Wie al vijf jaar zoekt,
zal niet
meer vinden
Elke week serveert Danny Van Assche, gedelegeerd bestuurder van UNIZO zijn kijk op diverse actuele thema's die voor jou als ondernemer impact hebben.
Ça passe ou ça casse. Zover zijn we ondertussen. Vannacht wordt bepaald of ons land ofwel een nieuwe federale regering heeft, ofwel in een diepe politieke crisis belandt, die we ons op dit ogenblik absoluut niet kunnen permitteren. Het ligt nu volledig in de handen van de onderhandelaars in de Koninklijke Militaire School. Er is de afgelopen weken al veel gediscussieerd over de pensioenen, de index, belastingen of andere solidariteitsbijdragen. Maar iets dat eigenlijk nog niet voor het voetlicht kwam, maar wel degelijk ook in de supernota voorkomt, is de beperking van de werkloosheid in de tijd. Het is een oude UNIZO-eis dat de werkloosheidsuitkering niet oneindig in de tijd wordt uitgekeerd, maar op een bepaald ogenblik stopt.
De cijfers tonen aan waarom we dat goed beleid zouden vinden. Van alle werkzoekenden die zich inschrijven bij de VDAB vindt de helft binnen de drie maanden nieuw werk. Binnen de zes maanden is zelfs 70% van de werkzoekenden opnieuw aan de slag. Voor de meeste mensen die zonder werk vallen, gaat het dus snel goed. Je zou dus denken dat er veel verandering zit in de mensen die een werkloosheidsuitkering krijgen. Maar dat blijkt verkeerd gedacht. In Vlaanderen is 61% van de werkzoekenden met een uitkering minder dan twee jaar werkzoekend. De Belgische cijfers zijn slechter, maar nog altijd is 53,5% van de totale groep uitkeringsgerechtigde werkzoekenden minder dan twee jaar werkloos. Maar dan komt het… In België is 46,5% van de werkzoekenden langer dan twee jaar werkloos. Dat is bijna de helft. Een kwart “zoekt” al langer dan 5 jaar werk, en 15% zelfs langer dan 8 jaar. En dan is het duidelijk dat er iets niet klopt.

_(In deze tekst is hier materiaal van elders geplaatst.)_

KBase model GCF_000013045.1: Valine, leucine and isoleucine biosynthesis
Organism: Salinibacter ruber DSM 13855
8 reactions and 6 genes.
The model file names no subsystems; reactions are grouped by the subsystem or pathway that their identifiers have in BiGG, VMH, KEGG or MetaCyc.

reaction | equation | compartment | EC | gene rule | PMID
rxn00902_c0: acetyl-CoA:3-methyl-2-oxobutanoate C-acetyltransferase (thioester-hydrolysing, carboxymethyl-forming) | H2O + Acetyl-CoA + 3-Methyl-2-oxobutanoate → CoA + H+ + 2-Isopropylmalate | cytosol | 2.3.3.13, 4.1.3.12 | SRU_2149 | -
rxn02789_c0: 2-Isopropylmalate hydro-lyase | 2-Isopropylmalate ⇌ H2O + 2-Isopropylmaleate | cytosol | 4.2.1.33 | SRU_2152 or SRU_2150 or (SRU_2152 and SRU_2150) | -
rxn02811_c0: 3-Isopropylmalate hydro-lyase | 3-Isopropylmalate ⇌ H2O + 2-Isopropylmaleate | cytosol | 4.2.1.33 | SRU_2152 or SRU_2150 or (SRU_2152 and SRU_2150) | -
rxn03436_c0: (S)-2-Aceto-2-hydroxybutanoate:NADP+ oxidoreductase (isomerizing) | 2-Aceto-2-hydroxybutanoate ⇌ (R)-3-Hydroxy-3-methyl-2-oxopentanoate | cytosol | 1.1.1.86, 5.4.99.3 | SRU_2147 | -
rxn03435_c0: (R)-2,3-Dihydroxy-3-methylpentanoate:NADP+ oxidoreductase (isomerizing) | NADP + 2,3-Dihydroxy-3-methylvalerate ⇌ NADPH + H+ + (R)-3-Hydroxy-3-methyl-2-oxopentanoate | cytosol | 1.1.1.86 | SRU_2147 | -
rxn03062_c0: 3-Isopropylmalate:NAD+ oxidoreductase | NAD + 3-Isopropylmalate ⇌ NADH + H+ + 2-isopropyl-3-oxosuccinate | cytosol | 1.1.1.85 | SRU_2148 | -
rxn03437_c0: (R)-2,3-Dihydroxy-3-methylpentanoate hydro-lyase | 2,3-Dihydroxy-3-methylvalerate → H2O + 3MOP | cytosol | 4.2.1.9 | SRU_2153 | -
rxn03068_c0: (R)-2,3-Dihydroxy-3-methylbutanoate:NADP+ oxidoreductase (isomerizing) | NADP + 2,3-Dihydroxy-isovalerate ⇌ NADPH + H+ + 2-Oxo-3-hydroxyisovalerate | cytosol | 1.1.1.86 | SRU_2147 | -
## Citrate cycle (TCA cycle, Krebs cycle) (module M00009, complete in this genome)
(1) Acetyl-CoA + Oxaloacetate <=> Citrate. Citrate + CoA <=> Acetyl-CoA + H2O + Oxaloacetate (R00351, EC 2.3.3.1). Catalysed by citrate synthase: FV141_03715.
(2) Citrate => Isocitrate. Citrate <=> cis-Aconitate + H2O (R01325, EC 4.2.1.3). Catalysed by aconitate hydratase: acnA (FV141_05795). Then: Isocitrate <=> cis-Aconitate + H2O (R01900, EC 4.2.1.3). Catalysed by aconitate hydratase: acnA. Alternatively: Citrate <=> Isocitrate (R01324, EC 4.2.1.3). Catalysed by aconitate hydratase: acnA.
(3) Isocitrate => 2-Oxoglutarate. Isocitrate + NADP+ <=> Oxalosuccinate + NADPH + H+ (R01899, EC 1.1.1.42). Catalysed by isocitrate dehydrogenase: FV141_09930. Then: Oxalosuccinate <=> 2-Oxoglutarate + CO2 (R00268, EC 1.1.1.42). Catalysed by isocitrate dehydrogenase: FV141_09930. Alternatively: Isocitrate + NADP+ <=> 2-Oxoglutarate + CO2 + NADPH + H+ (R00267, EC 1.1.1.42). Catalysed by isocitrate dehydrogenase: FV141_09930.
(4) 2-Oxoglutarate + Enzyme N6-(lipoyl)lysine => [Dihydrolipoyllysine-residue succinyltransferase] S-succinyldihydrolipoyllysine. 2-Oxoglutarate + Thiamin diphosphate <=> 3-Carboxy-1-hydroxypropyl-ThPP + CO2 (R00621, EC 1.2.4.2). Catalysed by multifunctional 2-oxoglutarate metabolism enzyme: FV141_04095. Then: 3-Carboxy-1-hydroxypropyl-ThPP + Enzyme N6-(lipoyl)lysine <=> [Dihydrolipoyllysine-residue succinyltransferase] S-succinyldihydrolipoyllysine + Thiamin diphosphate (R03316, EC 1.2.4.2). Catalysed by multifunctional 2-oxoglutarate metabolism enzyme: FV141_04095. Alternatively: 2-Oxoglutarate + Enzyme N6-(lipoyl)lysine <=> [Dihydrolipoyllysine-residue succinyltransferase] S-succinyldihydrolipoyllysine + CO2 (R01700, EC 1.2.4.2). Catalysed by multifunctional 2-oxoglutarate metabolism enzyme: FV141_04095.
(5) [Dihydrolipoyllysine-residue succinyltransferase] S-succinyldihydrolipoyllysine => Succinyl-CoA + Enzyme N6-(dihydrolipoyl)lysine. Succinyl-CoA + Enzyme N6-(dihydrolipoyl)lysine <=> CoA + [Dihydrolipoyllysine-residue succinyltransferase] S-succinyldihydrolipoyllysine (R02570, EC 2.3.1.61). Catalysed by multifunctional 2-oxoglutarate metabolism enzyme: FV141_04095.
(6) Enzyme N6-(dihydrolipoyl)lysine => Enzyme N6-(lipoyl)lysine. Enzyme N6-(dihydrolipoyl)lysine + NAD+ <=> Enzyme N6-(lipoyl)lysine + NADH + H+ (R07618, EC 1.8.1.4). Catalysed by dihydrolipoyl dehydrogenase: lpdA (FV141_07900).
(7) Succinyl-CoA <=> Succinate. ATP + Succinate + CoA <=> ADP + Orthophosphate + Succinyl-CoA (R00405, EC 6.2.1.5). Catalysed by succinyl-CoA synthetase alpha subunit: sucD (FV141_10045); succinyl-CoA synthetase beta subunit: sucC (FV141_10050).
(8) Succinate <=> Fumarate. Quinone + Succinate <=> Hydroquinone + Fumarate (R02164, EC 1.3.5.1). Catalysed by succinate dehydrogenase flavoprotein subunit: FV141_09765; succinate dehydrogenase iron-sulfur subunit: FV141_09760; succinate dehydrogenase cytochrome b subunit: FV141_09770.
(9) Fumarate <=> (S)-Malate. (S)-Malate <=> Fumarate + H2O (R01082, EC 4.2.1.2). Catalysed by fumarate hydratase, class I: FV141_03385; fumarate hydratase, class II: fumC (FV141_03620).
(10) (S)-Malate => Oxaloacetate. (S)-Malate + NAD+ <=> Oxaloacetate + NADH + H+ (R00342, EC 1.1.1.37). Catalysed by malate dehydrogenase: FV141_03375. Alternatively: (S)-Malate + Quinone <=> Oxaloacetate + Hydroquinone (R00361, EC 1.1.5.4). Catalysed by malate dehydrogenase (quinone): mqo (FV141_08200).

## Glyoxylate cycle (module M00012, complete in this genome)
(1) Acetyl-CoA + Oxaloacetate <=> Citrate. Reaction R00351 (FV141_03715), as in step 1 of module M00009.
(2) Citrate => cis-Aconitate. Reaction R01325 (acnA), as in step 2 of module M00009.
(3) cis-Aconitate => Isocitrate. Reaction R01900 (acnA), as in step 2 of module M00009.
(4) Isocitrate => Glyoxylate. Isocitrate <=> Succinate + Glyoxylate (R00479, EC 4.1.3.1). Catalysed by isocitrate/methylisocitrate lyase: aceA (FV141_08805).
(5) Acetyl-CoA + Glyoxylate <=> (S)-Malate. (S)-Malate + CoA <=> Acetyl-CoA + H2O + Glyoxylate (R00472, EC 2.3.3.9). Catalysed by malate synthase: aceB (FV141_08810), FV141_13095.
(6) (S)-Malate <=> Oxaloacetate. Reaction R00342 (FV141_03375), as in step 10 of module M00009.

## Glycine cleavage system (module M00621, complete in this genome)
(1) Glycine + Lipoylprotein <=> [Protein]-S8-aminomethyldihydrolipoyllysine + CO2 (R03425, EC 1.4.4.2). Catalysed by glycine cleavage system P protein (glycine dehydrogenase): gcvP (FV141_06325).
(2) [Protein]-S8-aminomethyldihydrolipoyllysine + Tetrahydrofolate <=> Dihydrolipoylprotein + 5,10-Methylenetetrahydrofolate + Ammonia (R04125, EC 2.1.2.10). Catalysed by glycine cleavage system T protein (aminomethyltransferase): gcvT (FV141_05365).
(3) Dihydrolipoylprotein => Lipoylprotein. Dihydrolipoylprotein + NAD+ <=> Lipoylprotein + NADH + H+ (R03815, EC 1.8.1.4). Catalysed by dihydrolipoyl dehydrogenase: lpdA.
(4) From the substrate of step 2: Glycine + Tetrahydrofolate => Ammonia + 5,10-Methylenetetrahydrofolate. Glycine + Tetrahydrofolate + NAD+ <=> 5,10-Methylenetetrahydrofolate + Ammonia + CO2 + NADH + H+ (R01221, EC 1.4.1.27). Catalysed by glycine cleavage system P protein (glycine dehydrogenase): gcvP; dihydrolipoyl dehydrogenase: lpdA; glycine cleavage system T protein (aminomethyltransferase): gcvT; glycine cleavage system H protein: gcvH (FV141_06300).
Fatty acid activation in an organism or community that the file does not name
Subsystem of SRR9275445.asm1 (Gibbons-Lab/2021_microbiome_course_data), a genome-scale metabolic model of an organism or community that the file does not name. It holds 7 reactions and 6 genes.
The model file names no subsystems; reactions are grouped by the subsystem or pathway that their identifiers have in BiGG, VMH, KEGG or MetaCyc.

- ATP + CoA + Hexadecanoate (n-C16:0) => AMP + Palmitoyl-CoA (n-C16:0CoA) + Diphosphate in the cytosol. Fatty acid  CoA ligase  hexadecanoate (EC 6.2.1.3), encoded by k141_18_14 or k141_47_113 or k141_63_160 or k141_70_34 or k141_7_26. Rhea 30751, 30752; KEGG R01280; MetaNetX MNXR99153.
- ATP + CoA + Hexadecenoate (n-C16:1) => AMP + Hexadecenoyl-CoA (n-C16:1CoA) + Diphosphate in the cytosol. Fatty acid  CoA ligase  hexadecenoate, encoded by k141_18_14 or k141_47_113 or k141_63_160 or k141_70_34 or k141_7_26. MetaNetX MNXR99156.
- ATP + CoA + Octadecanoate (n-C18:0) => AMP + Diphosphate + Stearoyl-CoA (n-C18:0CoA) in the cytosol. Fatty acid  CoA ligase  octadecanoate (EC 6.2.1.3), encoded by k141_18_14 or k141_47_113 or k141_63_160 or k141_70_34 or k141_7_26. Rhea 33615, 33616; MetaNetX MNXR99164.
- ATP + CoA + Octadecenoate (n-C18:1) => AMP + Octadecenoyl-CoA (n-C18:1CoA) + Diphosphate in the cytosol. Fatty acid  CoA ligase  octadecenoate, encoded by k141_18_14 or k141_46_61 or k141_47_113 or k141_63_160 or k141_70_34 or k141_7_26. MetaNetX MNXR99168.
- ATP + CoA + Vaccenic acid => AMP + Diphosphate + Vaccenyl coenzyme A in the cytosol. Fatty-acid--CoA ligase, encoded by k141_18_14 or k141_63_160. MetaNetX MNXR99170.
- ATP + CoA + Linoleic acid (all cis C18:2) n-6 => AMP + Linoleic coenzyme A + Diphosphate in the cytosol. Linoleic acid:CoA ligase (AMP-forming) (EC 6.2.1.3), encoded by k141_18_14 or k141_47_113 or k141_63_160 or k141_70_34 or k141_7_26. Rhea 33651, 33652; MetaNetX MNXR99175.
- ATP + CoA + Octanoate (n-C8:0) => AMP + Octanoyl-CoA (n-C8:0CoA) + Diphosphate in the cytosol. Fatty-acid--CoA ligase (octanoate) (EC 6.2.1.3), encoded by k141_18_14 or k141_47_113 or k141_63_160 or k141_70_34 or k141_7_26. Rhea 33631, 33632; MetaNetX MNXR99205.

Genes: k141_18_14, k141_47_113, k141_63_160, k141_70_34, k141_7_26, k141_46_61
# De Novo Triacylglycerol Biosynthesis TG(18:4(6Z,9Z,12Z,15Z)/16:0/22:5(7Z,10Z,13Z,16Z,19Z)) (SMP0157960, PW159629)

Organism: Bos taurus
Category: Metabolite Pathway / Metabolic
Propagated by homology from SMP0025781

## Description
A triglyceride (TG, triacylglycerol, TAG, or triacylglyceride) is an ester derived from glycerol and three fatty acids. Triglycerides are the main constituents of body fat in humans and other animals, as well as vegetable fat. They are also present in the blood to enable the bidirectional transference of adipose fat and blood glucose from the liver, and are a major component of human skin oils. (Wikipedia) De novo biosynthesis of triglycerides is also known as the phosphatidic acid pathway, and it is mainly associated with the liver and adipose tissue. All membrane-localized enzymes are coloured dark green in the image. First, dihydroxyacetone phosphate (or glycerone phosphate) from glycolysis is used by the cytosolic enzyme glycerol-3-phosphate dehydrogenase [NAD(+)] to synthesize sn-glycerol 3-phosphate. Second, the mitochondrial outer membrane enzyme glycerol-3-phosphate acyltransferase esterifies an acyl-group to the sn-1 position of sn-glycerol 3-phosphate to form 1-acyl-sn-glycerol 3-phosphate (lysophosphatidic acid or LPA). The next three steps are localized to the endoplasmic reticulum membrane. The enzyme 1-acyl-sn-glycerol-3-phosphate acyltransferase converts LPA into phosphatidic acid (1,2-diacyl-sn-glycerol 3-phosphate) by esterifying an acyl-group to the sn-2 position of the glycerol backbone. Next, magnesium-dependent phosphatidate phosphatase catalyzes the conversion of phosphatidic acid into diacylglycerol. Last, the enzyme diacylglycerol O-acyltransferase synthesizes triacylglycerol from diacylglycerol and a fatty acyl-CoA.

## Reactions among these elements
1. PA(18:4(6Z,9Z,12Z,15Z)/16:0) + Water => DG(18:4(6Z,9Z,12Z,15Z)/16:0/0:0) + Phosphate; enzyme: Phosphatidate phosphatase
2. DG(18:4(6Z,9Z,12Z,15Z)/16:0/0:0) + Clupanodonoyl-CoA => TG(18:4(6Z,9Z,12Z,15Z)/16:0/22:5(7Z,10Z,13Z,16Z,19Z)) + Coenzyme A; enzyme: Diacylglycerol O-acyltransferase
3. Dihydroxyacetone phosphate + NADH => Glycerol 3-phosphate + NAD; enzyme: Glycerol-3-phosphate dehydrogenase [NAD(+)], cytoplasmic (GPD1)
4. Stearidonoyl-CoA + Glycerol 3-phosphate => Coenzyme A + LysoPA(18:4(6Z,9Z,12Z,15Z)/0:0); enzyme: Glycerol-3-phosphate acyltransferase (GNPAT)

## Proteins
Glycerol-3-phosphate dehydrogenase [NAD(+)], cytoplasmic (GPD1, Q5EA88)

## Metabolites
Clupanodonoyl-CoA; Coenzyme A; DG(18:4(6Z,9Z,12Z,15Z)/16:0/0:0); Dihydroxyacetone phosphate; Glycerol 3-phosphate; Hydrogen Ion; LysoPA(18:4(6Z,9Z,12Z,15Z)/0:0); NAD; NADH; PA(18:4(6Z,9Z,12Z,15Z)/16:0); Phosphate; Stearidonoyl-CoA; TG(18:4(6Z,9Z,12Z,15Z)/16:0/22:5(7Z,10Z,13Z,16Z,19Z)); Water

## References
PMID 16305752, PMID 16276094, PMID 11860120, PMID 19393038, PMID 11827942, PMID 12077321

De werkloosheidsuitkering is een sociale verzekering die mensen een vangnet geeft wanneer ze hun werk verliezen. Het zorgt voor een verzekerd inkomen in afwachting van een nieuwe job. Bij de zelfstandigen heet dit systeem heel correct “overbruggingsrecht”, een overbrugging tussen twee activiteiten. Maar wat doe je als je al twee, vijf of acht jaar aan het “zoeken” bent? De VDAB heeft heel wat begeleidingen en zelfs sanctiemaatregelen, maar na twee jaar heeft het eigenlijk weinig zin om nog dingen te proberen. Welke begeleiding zal helpen wanneer al twee jaar niets helpt? Vandaar het voorstel om deze mensen uit de werkloosheid te halen. Een activeringsbeleid alleen werkt duidelijk niet. Daardoor verhuizen deze mensen van de VDAB naar het OCMW en daar heeft men andere instrumenten om de diverse drempels, zoals schulden, middelenmisbruik, huizenproblematiek,… aan te pakken. Ja, daar komt ook een zeker inkomensverlies bij kijken. Het leefloon van het OCMW, waar ook rekening wordt met andere beschikbare (financiële) middelen, ligt lager dan de werkloosheidsuitkering, maar dat is toch niet ongewoon? Na twee jaar is de “verzekering” uitgewerkt en moeten er andere maatregelen aan te pas komen.
We rekenen erop dat ook dit voorstel uit de supernota het haalt. We hebben deze mensen nodig voor onze vacatures. Het is toch te gek om migratiekanalen open te zetten voor laaggeschoolde jobs, terwijl er 136.000 mensen in ons land al twee jaar zonder werk zitten? Wie door een of andere aandoening of beperking niet meekan, verdient een andere begeleiding, zoals binnen de sociale economie. Maar alle anderen moeten aan de slag. En om daartoe te komen is een financiële incentive en een begeleiding van het OCMW efficiënter dan wat we nu doen. Kijken of er morgen witte rook is.